またあの、にっこりの笑みを浮かべる。気になる言葉が多いよ、なに? 大勢の人とって。


「あ、そうそう。僕は無力だから力を求められても、何も出来ないからね」


 その言葉に、RPGの世界を思い出した。


「魔法使いは勇者じゃないって事ね」

「伊賀崎さん……」


 的を得た発言と思ったけど、外したみたい。あれ? しくった?

 なら、そうだ!


「預言者だったっけ」


 真面目に話しているつもりなのだが、より疲れさせてしまったみたい。ごめん、江里口くん。そんなつもりじゃなかったんだ。


「つまり、荒事や厄介ごとを持ってこられても、対処出来ないよってこと」

「おお」

「分かっている」


 代わりに明智くんが締めくくった。部外者じゃないのに、私が一番部外者な気持ち……。男と女の友情には隔たりがあるというけど、こんな気持ちかもしれない。

 江里口くんが氷室くんの頬を叩き、起こしにかかる。


「氷室、氷室、大丈夫?」

「……ん、あ?」


 氷室くんは盛大な伸びをすると、立ち上がった。


「なんだか体が鈍っている気がする」


 首を左右に傾げ、腕を軽く回す。


「最近疲れてるんだって、部活に期末試験に頑張ってるんだろう?」

「ああ、そうだ、英語を聞くと眠くなってきて……」


 前までの氷室くん、に見える。


「あれ? ここは?」

「みんなでカラオケに来たんだけど、曲を選びながらお前が眠ったから驚いているところさ」

「え、そうだっけ???」


 混乱している氷室くんに私もフォローしてみた。


「いきなりソファーから落ちたから、みんな心配したんだよ」

「え、寝落ちとか恥ずかしい」


 氷室くんが頬を押さえる。


「今日はもう帰ろう。またいずれ」


 明智くんが立ち上がる。


「せっかく来たのに?」


 何も覚えていないはずの氷室くんからブーイングが。……記憶の欠落ってもっとすごいものを想像していたんだけど。


「行こう」

「はいはい、分かったよ」


 マイクや荷物を纏める、明智くんが先に部屋を出ると氷室くんも渋々後を着いていく。いつもなら明智くんの後ろをすぐについていくのだが、氷室くんが動いたので待った。あと、江里口くんに1つ相談したいことがあったから。


「さ、伊賀崎さんも行こう」


 彼が扉から出ようとした時、そっと腕を引っ張った。


「どうしたの? まだ氷室が恐い?」


 心を常に読んでいない事が、今はっきりと分かる。

 私の心は今から聞きたい事、それで一杯なのだから。あまり遅いと二人が心配してここに戻るだろう。外に出たら明智くんと一緒に帰るし、彼は氷室くんと帰る。月曜にこの話をしても遅い。

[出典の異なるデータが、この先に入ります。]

MapMan bin: Cell wall organisation
Species: Tripterygium wilfordii
Database: MapMan bin assignment (PLAZA 5.0)
Identifier: 21
Child terms with annotated genes: Cell wall organisation > cellulose (68); Cell wall organisation > Casparian strip formation (10); Cell wall organisation > hemicellulose (138); Cell wall organisation > pectin (187); Cell wall organisation > cell wall proteins (121); Cell wall organisation > cell wall hydroxycinnamic acids (3); Cell wall organisation > lignin (55); Cell wall organisation > callose (22); Cell wall organisation > sporopollenin (19); Cell wall organisation > cutin and suberin (63)

Cell wall organisation > cellulose (68):
- TWI73G0455
- TWI73G1221
- TWI12G0078
- TWI32G0122
- TWI81G0063
- TWI53G1821
- TWI36G0831
- TWI31G1314
- TWI60G0911
- TWI14G0393
- TWI32G0823
- TWI75G1251
- TWI63G1491
- TWI38G0358
- TWI53G0830
- TWI63G0615
- TWI56G0005
- TWI15G0855
- TWI75G0410
- TWI60G0879
- TWI74G0962
- TWI60G0793
- TWI15G0907
- TWI74G0381
- TWI60G0722
- TWI75G1709
- TWI79G0455
- TWI60G1060
- TWI18G0181
- TWI60G0587
- TWI77G0447
- TWI77G0964
- TWI32G0232
- TWI56G0664
- TWI38G1418
- TWI59G0189
- TWI60G1072
- TWI15G0104
- TWI38G0983
- TWI74G1311
- TWI56G0070
- TWI75G0606
- TWI09G0100
- TWI79G0525
- TWI12G1302
- TWI75G1504
- TWI09G0446
- TWI38G1414
- TWI39G0978
- TWI15G0200
- TWI60G0388
- TWI81G0581
- TWI60G1698
- TWI09G0616
- TWI59G0457
- TWI23G0184
- TWI81G0742
- TWI38G2163
- TWI32G0175
- TWI81G0672
- TWI34G1108
- TWI79G1413
- TWI77G0711
- TWI81G0028
- TWI73G0196
- TWI74G1194
- TWI34G1735
- TWI12G0686

Cell wall organisation > Casparian strip formation (10):
TWI32G0548, TWI34G0716, TWI38G0347, TWI53G1321, TWI60G1169, TWI63G0352, TWI63G0527, TWI77G0067, TWI77G0537, TWI79G0536

Cell wall organisation > hemicellulose (138):
- TWI12G0074
- TWI12G1448
- TWI38G1578
- TWI79G1486
- TWI56G0591
- TWI79G1294
- TWI36G1327
- TWI59G1444
- TWI53G1798
- TWI38G2312
- TWI18G0673
- TWI75G1730
- TWI75G1812
- TWI31G0424
- TWI09G1454
- TWI74G0244
- TWI32G0613
- TWI60G0868
- TWI75G0544
- TWI81G1029
- TWI18G0611
- TWI53G1889
- TWI56G1412
- TWI38G2322
- TWI75G0893
- TWI73G1294
- TWI38G0186
- TWI36G0692
- TWI75G0562
- TWI79G1471
- TWI79G1056
- TWI79G1744
- TWI34G0958
- TWI73G0675
- TWI18G1151
- TWI53G1059
- TWI34G0162
- TWI12G0635
- TWI53G0887
- TWI75G1172
- TWI53G0740
- TWI36G0623
- TWI15G0419
- TWI38G2309
- TWI18G0544
- TWI12G1197
- TWI38G2178
- TWI56G0145
- TWI56G0735
- TWI79G0880
- TWI36G0086
- TWI77G0410
- TWI31G1004
- TWI56G0511
- TWI36G1250
- TWI39G0031
- TWI73G1229
- TWI09G0710
- TWI75G0341
- TWI81G0653
- TWI38G1000
- TWI14G1138
- TWI75G1058
- TWI63G0158
- TWI09G1574
- TWI59G0914
- TWI09G0799
- TWI75G0042
- TWI09G1495
- TWI23G0642
- TWI75G1212
- TWI31G1158
- TWI60G0896
- TWI74G0734
- TWI77G0743
- TWI36G0662
- TWI53G1635
- TWI34G1173
- TWI79G1106
- TWI39G0915
- TWI31G0358
- TWI56G0123
- TWI23G0555
- TWI36G0832
- TWI12G1037
- TWI36G1085
- TWI75G1477
- TWI12G1381
- TWI75G0196
- TWI53G0083
- TWI12G0897
- TWI81G0904
- TWI63G1308
- TWI18G0403
- TWI63G0231
- TWI81G0729
- TWI56G0131
- TWI18G0960
- TWI59G1267
- TWI18G1347
- TWI59G0336
- TWI56G0243
- TWI09G0410
- TWI73G0563
- TWI09G0772
- TWI77G0799
- TWI09G1650
- TWI14G0392
- TWI73G0389
- TWI23G0286
- TWI34G0056
- TWI73G0794
- TWI73G0103
- TWI56G0265
- TWI36G0335
- TWI12G0200
- TWI39G1188
- TWI12G0676
- TWI09G1091
- TWI23G1325
- TWI53G1432
- TWI56G0350
- TWI09G1090
- TWI39G0485
- TWI36G1479
- TWI09G0615
- TWI74G1576
- TWI15G1129
- TWI74G1066
- TWI75G1577
- TWI74G1018
- TWI75G0556
- TWI59G1171
- TWI79G0092
- TWI63G0974
- TWI75G1329
- TWI31G0771
- TWI09G0697

Cell wall organisation > pectin (187):
TWI34G0571, TWI09G0260, TWI18G0956, TWI34G1582, TWI14G0973, TWI59G0960, TWI74G0482, TWI23G0784, TWI39G0200, TWI34G0879, TWI31G1127, TWI63G0647, TWI74G1244, TWI56G1483, TWI56G0088, TWI75G0763, TWI73G0957, TWI59G0230, TWI23G0619, TWI18G0504, TWI14G0147, TWI63G1389, TWI38G1783, TWI63G0025, TWI31G0093,
TWI38G2090, TWI36G0366, TWI14G1207, TWI59G0193, TWI73G0204, TWI34G1508, TWI36G0352, TWI53G1111, TWI38G1982, TWI32G0902, TWI53G1934, TWI73G0061, TWI38G1264, TWI31G0962, TWI79G1281, TWI38G1700, TWI79G0930, TWI14G0089, TWI34G1991, TWI32G0294, TWI34G1072, TWI63G0795, TWI09G1220, TWI53G0550, TWI34G0548,
TWI34G0207, TWI59G0347, TWI36G0148, TWI60G1084, TWI38G0676, TWI15G0690, TWI60G1088, TWI09G0321, TWI36G0967, TWI60G1281, TWI23G0624, TWI74G1675, TWI60G0675, TWI32G1241, TWI59G0275, TWI36G1023, TWI74G0545, TWI75G0850, TWI39G1148, TWI63G0018, TWI60G1533, TWI31G1176, TWI15G0655, TWI53G1137, TWI60G0028,
TWI59G0562, TWI56G1427, TWI63G1147, TWI12G0564, TWI53G1817, TWI63G0667, TWI39G0089, TWI77G0461, TWI36G0655, TWI81G1035, TWI59G0133, TWI59G0986, TWI77G0354, TWI23G0515, TWI36G1269, TWI09G0887, TWI74G1190, TWI36G0220, TWI38G2246, TWI31G0514, TWI79G1406, TWI73G0960, TWI63G1182, TWI38G0958, TWI60G0342,
TWI34G1995, TWI39G1170, TWI74G0607, TWI15G0697, TWI38G1287, TWI60G0801, TWI14G1168, TWI23G0777, TWI59G0220, TWI63G1791, TWI39G0781, TWI74G0638, TWI75G1306, TWI56G1430, TWI18G0109, TWI38G0767, TWI09G0454, TWI63G1130, TWI56G1081, TWI14G0017, TWI18G0076, TWI14G0746, TWI38G1806, TWI32G1191, TWI38G1013,
TWI23G0775, TWI09G0571, TWI12G0006, TWI77G0592, TWI56G0861, TWI73G0779, TWI79G1188, TWI79G0014, TWI39G1158, TWI14G0657, TWI59G0340, TWI60G0020, TWI14G1285, TWI59G0601, TWI56G0876, TWI74G0822, TWI59G0098, TWI23G0299, TWI53G1487, TWI14G0954, TWI09G0796, TWI74G1014, TWI34G0341, TWI38G0112, TWI59G0676,
TWI09G0547, TWI73G1080, TWI38G1213, TWI56G0950, TWI12G0832, TWI12G0350, TWI73G0889, TWI39G0116, TWI32G0241, TWI59G0821, TWI14G1212, TWI15G0463, TWI63G0711, TWI39G0527, TWI73G0033, TWI23G0825, TWI36G0399, TWI14G1402, TWI73G0595, TWI15G0648, TWI36G1588, TWI32G1223, TWI38G0125, TWI31G0493, TWI38G1633,
TWI75G0157, TWI32G0922, TWI73G0143, TWI79G1252, TWI75G1028, TWI63G0171, TWI53G0171, TWI63G0426, TWI56G0521, TWI63G0900, TWI77G1014, TWI74G1616

Cell wall organisation > cell wall proteins (121):
TWI53G0413, TWI60G0453, TWI34G1685, TWI75G1406, TWI34G1924, TWI77G0274, TWI60G0102, TWI56G0862, TWI79G1610, TWI12G1203, TWI32G0741, TWI34G0398, TWI18G0839, TWI53G0179, TWI31G1265, TWI59G0880, TWI36G0526, TWI09G0453, TWI38G1878, TWI31G0432, TWI31G0305, TWI31G0645, TWI59G0688, TWI73G1010, TWI63G1629,
TWI39G1269, TWI32G0480, TWI34G0780, TWI31G0657, TWI53G0055, TWI31G0201, TWI14G0960, TWI79G1721, TWI81G1028, TWI79G0059, TWI74G0692, TWI53G1531, TWI75G1301, TWI79G1237, TWI31G1234, TWI75G0689, TWI14G0334, TWI12G1141, TWI53G1332, TWI79G1758, TWI14G0254, TWI75G1863, TWI75G1268, TWI56G0118, TWI75G0076,
TWI31G1350, TWI36G1047, TWI75G0772, TWI74G0099, TWI56G1181, TWI75G1358, TWI60G1302, TWI36G1471, TWI79G0909, TWI73G0521, TWI32G1312, TWI18G0817, TWI14G1179, TWI59G0566, TWI36G1334, TWI34G0195, TWI59G0831, TWI60G1179, TWI39G0229, TWI60G1209, TWI36G1739, TWI79G1548, TWI60G0572, TWI74G1210, TWI14G0465,
TWI09G1347, TWI74G0629, TWI15G0377, TWI56G1142, TWI09G0131, TWI73G1178, TWI79G0848, TWI38G1045, TWI09G1507, TWI14G0917, TWI31G0185, TWI56G0192, TWI63G1736, TWI53G0238, TWI31G0548, TWI74G0795, TWI59G1089, TWI36G0120, TWI38G1774, TWI53G0660, TWI18G0838, TWI53G1246, TWI23G0803, TWI38G1243, TWI60G1430,
TWI79G1492, TWI32G0627, TWI53G1671, TWI31G1010, TWI59G0321, TWI23G1326, TWI74G1475, TWI63G0925, TWI60G0434, TWI09G0579, TWI34G0870, TWI81G0329, TWI53G0177, TWI79G1650, TWI75G0026, TWI59G1240, TWI18G0704, TWI75G0139, TWI53G2058, TWI31G1202, TWI34G1804

Cell wall organisation > cell wall hydroxycinnamic acids (3):
- TWI34G1826
- TWI63G1318
- TWI34G1221

Cell wall organisation > lignin (55):
- TWI09G0872
- TWI09G1139
- TWI09G1207
- TWI09G1327
- TWI09G1367
- TWI12G0260
- TWI14G0485
- TWI18G0004
- TWI18G0112
- TWI18G1110
- TWI23G0335
- TWI23G0380
- TWI31G0161
- TWI31G0379
- TWI31G0515
- TWI31G1319
- TWI32G0568
- TWI32G0622
- TWI34G0646
- TWI34G0997
- TWI36G0344
- TWI36G1283
- TWI38G0193
- TWI38G0489
- TWI38G1688
- TWI38G1789
- TWI38G1888
- TWI39G0132
- TWI39G0323
- TWI53G0614
- TWI53G1270
- TWI56G0064
- TWI56G1361
- TWI59G0545
- TWI60G0958
- TWI63G0789
- TWI63G1242
- TWI73G0743
- TWI73G0812
- TWI73G0906
- TWI73G1103
- TWI74G0735
- TWI74G1418
- TWI74G1662
- TWI75G0705
- TWI75G0752
- TWI75G0997
- TWI77G0037
- TWI77G0489
- TWI77G0637
- TWI79G0563
- TWI79G1081
- TWI79G1244
- TWI79G1472
- TWI79G1642

Cell wall organisation > callose (22):
TWI38G1317, TWI53G0721, TWI18G0299, TWI32G0778, TWI74G1633, TWI77G0728, TWI34G0714, TWI09G0250, TWI75G1236, TWI09G1639, TWI79G1186, TWI60G0944, TWI39G0021, TWI77G0989, TWI60G0670, TWI53G0449, TWI38G0003, TWI60G0635, TWI63G0530, TWI81G0637, TWI23G0044, TWI32G1200

Cell wall organisation > sporopollenin (19):
- TWI59G0227
- TWI39G1157
- TWI18G1022
- TWI59G0824
- TWI39G0143
- TWI75G0330
- TWI74G1595
- TWI77G0827
- TWI31G0795
- TWI79G1133
- TWI38G2365
- TWI53G1216
- TWI31G0864
- TWI53G1665
- TWI36G1286
- TWI79G1485
- TWI14G0059
- TWI75G1367
- TWI34G0742

Cell wall organisation > cutin and suberin (63):
- TWI09G0538
- TWI12G1118
- TWI12G1372
- TWI14G0808
- TWI14G1267
- TWI14G1272
- TWI14G1407
- TWI15G0163
- TWI18G0156
- TWI18G0687
- TWI18G0914
- TWI18G1330
- TWI23G0216
- TWI23G0854
- TWI23G1269
- TWI31G0649
- TWI32G0011
- TWI32G0398
- TWI32G0433
- TWI32G0487
- TWI34G0102
- TWI34G0387
- TWI34G0817
- TWI34G1031
- TWI34G1604
- TWI34G1731
- TWI34G1916
- TWI36G0168
- TWI36G0341
- TWI36G1280
- TWI38G1909
- TWI39G0333
- TWI39G0391
- TWI39G0841
- TWI53G1767
- TWI59G0359
- TWI59G0544
- TWI59G0756
- TWI59G1124
- TWI59G1166
- TWI60G0299
- TWI60G0536
- TWI60G0618
- TWI60G0772
- TWI60G1216
- TWI60G1486
- TWI60G1619
- TWI63G0286
- TWI63G0475
- TWI63G0541
- TWI63G1519
- TWI63G1665
- TWI74G0956
- TWI75G0242
- TWI75G0732
- TWI75G1277
- TWI79G0187
- TWI79G0546
- TWI79G0752
- TWI79G0860
- TWI79G1333
- TWI81G0174
- TWI81G0286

 だから、今しかチャンスがない。そう思うと、つい焦ってしまう。


「氷室くんはノートを持ってないかな?」

「ノート? なんの?」


 私は慌てながら喋った。


「記憶を書いたノート、ほら、考えをまとめる為にも書いたりしない?」


 私のように。


「ノートじゃなくても、パソコンや何かにゲームの情報を書いてないかな?」


 もしそれを読んでしまって、記憶の補完が出来てしまったら……。江里口くんの記憶を取るものが、どういうものかは分からない、けど危険なものは排除した方がいいに決まっている。

 ちゃんと伝えられているかな?

 必死に捲くし立てて話していると、ポンポンと肩を叩かれた。


「大丈夫。これから一緒に氷室の家に行くから。座敷牢の鍵も欲しいし」

「え」


 座敷牢の鍵? 何に使うんだろう。


「それより、明智くんがこれから離れていくから、その対処方法を考えた方がいいよ」


 いきなり聞かされた預言者の言葉は、重かった。